Bernardo Bolaños
Van Gogh y la salsa de tomate
ANTROPOCENO
Ha pasado una semana desde que dos jóvenes ambientalistas lanzaran salsa de tomate sobre unos girasoles de Van Gogh.
Las emociones afloraron instantáneamente, como dicta nuestra naturaleza, pero hacia direcciones opuestas (las emociones humanas corresponden no sólo a nuestro carácter innato, sino a nuestra historia personal). Algunos adultos maduros clamaron “¡terrorismo!”, otros se lanzaron contra los que trataban de colocar el performance vandálico en sus justas dimensiones (como yo, que recordaba que el cuadro tenía vidrio protector).
En cambio, algunos chavos milénicos (millennials) lamentaron la tibieza del acto. Según ellos fue “cobarde” porque las activistas habían elegido una obra cubierta con cristal. Era, dijeron, un acto “fácil” por la protección que los jóvenes blancos privilegiados tienen, gracias a oenegés de los países capitalistas contaminantes y de billonarios falsamente filántropos.
En esa misma línea (o en una línea paralela a ella), me sorprendieron los comentarios de la historiadora del arte Veka Duncan. Escribió en Twitter: “A mí lo que me cae mal es su tibieza.
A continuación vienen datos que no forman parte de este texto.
Relations of Homo sapiens WDR6 in Comparative Toxicogenomics Database, through Pathway Commons
This database curates links between chemicals and genes. Its gene-to-gene pairs are inferred by rule, often only because both genes are linked to the same chemical, so the cited papers may not show a direct effect.

WDR6 is affected by 17beta-estradiol [PMID 19167446]; 2-methylcholine [PMID 21179406]; Arsenic [PMID 25304211]; CGP 52608 [PMID 28238834]; Selenium [PMID 19244175]; acrolein [PMID 32699268]; alpha-pinene [PMID 32699268]; benzo[a]pyrene [PMID 20498004]; butanal [PMID 26079696]; cadmium atom [PMID 35301059]; carbamazepine [PMID 25979313]; chloropicrin [PMID 26352163]; cobalt dichloride [PMID 19320972]; copper(II) sulfate [PMID 19549813]; diazinon [PMID 22964155]; disodium selenite [PMID 18175754]; ivermectin [PMID 32959892]; leflunomide [PMID 28988120]; ozone [PMID 32699268]; paracetamol [PMID 21420995, 33387578]; ribonucleotide; sodium arsenite [PMID 33939924]; urethane [PMID 28818685]; valproic acid [PMID 17292431, 19101580, 25979313, 29154799]; volatile organic compound [PMID 32699268].
WDR6 is in a complex with CAPRIN1; RORA.
Organism: Mus musculus

Receptors in cell-cell communication lists:
Vcam1 (Vascular cell adhesion protein 1): listed by Baccin 2020, CellChatDB v2; VCAM signalling; cell-cell contact; KEGG: mmu04514; membrane ligand; curators' verdict: correct; PMID 16988024

Ligand: Itga9+Itgb1
An enzyme

## Reaction
* GDP-alpha-D-mannose + N-acetyl-beta-D-glucosaminyl-(1->4)-N-acetyl-alpha-D-glucosaminyl-diphosphodolichol = GDP + beta-D-mannosyl-(1->4)-N-acetyl-beta-D-glucosaminyl-(1->4)-N-acetyl-alpha-D-glucosaminyl-diphosphodolichol

## Reactions in KEGG
* GDP-D-mannose + N,N'-Chitobiosyldiphosphodolichol <=> GDP + G00003 (R05972)
* GDP-mannose + N,N'-Diacetylchitobiosyldiphosphodolichol <=> GDP + beta-D-Mannosyldiacetylchitobiosyldiphosphodolichol (R04502)

## Substrates
* GDP-alpha-D-mannose; N-acetyl-beta-D-glucosaminyl-(1->4)-N-acetyl-alpha-D-glucosaminyl-diphosphodolichol

## Products
* GDP; beta-D-mannosyl-(1->4)-N-acetyl-beta-D-glucosaminyl-(1->4)-N-acetyl-alpha-D-glucosaminyl-diphosphodolichol

## Pathways
* N-Glycan biosynthesis (map00510)
* Various types of N-glycan biosynthesis (map00513)
* Metabolic pathways (map01100)

The enzyme described above: chitobiosyldiphosphodolichol beta-mannosyltransferase
EC 2.4.1.142
Class: Transferases > Glycosyltransferases > Hexosyltransferases
Systematic name: GDP-alpha-D-mannose:N-acetyl-beta-D-glucosaminyl-(1->4)-N-acetyl-alpha-D-glucosaminyl-diphosphodolichol 4-beta-D-mannosyltransferase (configuration-inverting)
Also called: guanosine diphosphomannose-dolichol diphosphochitobiose mannosyltransferase; GDP-mannose-dolichol diphosphochitobiose mannosyltransferase; GDP-mannose:chitobiosyldiphosphodolichol beta-D-mannosyltransferase

## Orthologs
* beta-1,4-mannosyltransferase (ALG1, K03842): human ALG1; budding yeast ALG1; Arabidopsis AT1G16570

## History
* EC 2.4.1.142 created 1984, modified 2001

## References
* Sharma CB et al. Solubilization and characterization of the initial enzymes of the dolichol pathway from yeast. Eur J Biochem 126:319-25 (1982) PMID:6215245
* Takahashi T et al. Cloning of the human cDNA which can complement the defect of the yeast mannosyltransferase I-deficient mutant alg 1. Glycobiology 10:321-7 (2000) PMID:10704531
Curated chemical-gene interactions, Comparative Toxicogenomics Database
Organism: Rattus norvegicus

Interactions in context:
- the compound inhibits the reaction [SLC22A8 protein results in increased uptake of estrone sulfate] (PMID 10224140)

Compound: methoxytryptophol (MeSH C002465)
Predicted human protein complexes, hu.MAP 2.0, confidence level 3 of 5 (1 is the highest)

Complex 03948: PABPC1L, HNRNPDL, PAIP1
Complex 03955: BAK1, MCL1, BBC3
Complex 03959: ACOT8, PML
Complex 03972: TSKU, UXS1
Complex 03993: IER3IP1, WASHC2C, WASHC3, MGAT4A, HSBP1
Complex 04010: MICALL1, SH3KBP1, CD2AP, STAP1, RTKN2, MDC1
Complex 04015: ZKSCAN3, ZSCAN20, ZNF174, ZNF197
Complex 04037: BPNT1, PPIH, ATIC, PGLS
Complex 04048: BMAL2, NPAS2, OLFM1
Complex 04049: UBE2V1, BPNT1, PPIH, ATIC, PGLS
Complex 04062: TSGA10IP, NAA16
Complex 04075: GOLGA7B, ZDHHC5, SUN2
Complex 04090: WDR37, PACS1
Complex 04121: DDX31, RBM34, NOP16, PUM3, RRP8
Complex 04123: SUPT20H, TERF2IP, TADA2B, SUPT7L, SUPT3H, TADA1, TAF5L, TERF2, TAF6L, SGF29, TADA3
Complex 04128: NDUFAB1, LYRM2
Complex 04137: ZNF254, ZNF761, TRIM44, DACH1
Complex 04159: HMG20B, PHF21A, HMG20A, KDM1A, RCOR1, BMP10, RCOR3, GSE1
Complex 04164: KANSL1, PHF20
Complex 04173: MLXIP, MLX
Complex 04174: KIAA1549, ATP2B4, LGALS8, PTPRJ, ITGA1
Complex 04190: TNKS2, ZNRD2, TNKS
Complex 04199: MYBBP1A, NAT10, DDX18, CEBPZ, NOP56, GNL3
Complex 04204: ACTN1, MYH7B, ACTN4, TPM1, TPM4, TPM3, MYH6, TPM2
Complex 04214: WDR45, ATG2B, LHX6
Complex 04217: RNF220, ZC4H2
Complex 04230: ALDOC, RAE1
Complex 04232: ZNF264, ZNF805
Complex 04238: COL4A6, COL4A5, COL4A2, COL4A1, PLOD1
Complex 04241: PENK, TPT1
Complex 04251: ARL14EP, SETDB2
Complex 04258: LILRA1, LILRB3
Complex 04264: KLHL7, MSRB3
Complex 04275: GLOD4, ACO1, DUT
Complex 04282: BCL11A, ZNF521, ZNF423, MBD3L1, BEND7, MTA1
Complex 04314: RIPPLY1, RIPPLY2, TLE2
Complex 04319: TXNDC17, UBQLN2, ACSF3, IDH1, IDH2, AK2
Complex 04320: GAPDHS, GAPDH
Complex 04330: SRP68, SRP14, SRP72, SRP9
Complex 04337: KHSRP, CRYZ, TIA1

Eligen obras con vidrios y por lo tanto el daño es mínimo, se pegan a los muros o a los marcos, para que tampoco haya daños… si vas a ser iconoclasta que sea como en los tacos, con todo”.
Luego, ésta reconocida experta mexicana aludió a Mary Richardson, quien en 1914 acuchilló una obra de Velázquez en la Galería Nacional de Londres, en el contexto de la lucha feminista por el derecho al voto.
Lo que omite el argumento de Veka Duncan es decir que la iconoclasta Mary Richardson luego se adhirió a la Unión Británica de Fascistas. En 1934, alcanzó el máximo cargo como mujer en este partido. Richardson explicaría que lo que la atrajo al fascismo es que “vi en ellos el coraje, la acción, la lealtad, el don del servicio y la capacidad de servir que había conocido en el movimiento sufragista”.
El discurso de odio es un ingrediente tanto del fascismo como del terrorismo, de algunos iconoclastas y de ciertos militantes radicales.
No estoy de acuerdo con quienes desde la historia del arte o desde una perspectiva generacional auténticamente angustiada por el futuro, creen que “si ya lo iban a hacer, pues debieron llevar la protesta hasta sus últimas consecuencias, atreviéndose a destruir la obra de arte”. Esta posición desprecia al arte, pues difícilmente la sostendrían tratándose de otros bienes: una biblioteca, una bodega llena de comida, un hospital. Destruir estos espacios como protesta sería terrorismo. No debemos llegar a esas acciones que se emparentan con el fascismo.
La crisis ambiental es muy grave, principalmente porque en el primer mundo no reducen su consumo de bienes con alta huella de carbono, ni aíslan térmicamente sus casas, ni comen menos carne de res. Por lo tanto, protestar en los países ricos es muy importante. Que quienes lo hacen no arriesguen su vida, significa que no son héroes (como sí lo son los defensores de áreas naturales en América Latina), pero eso no le quita sentido a su gesto.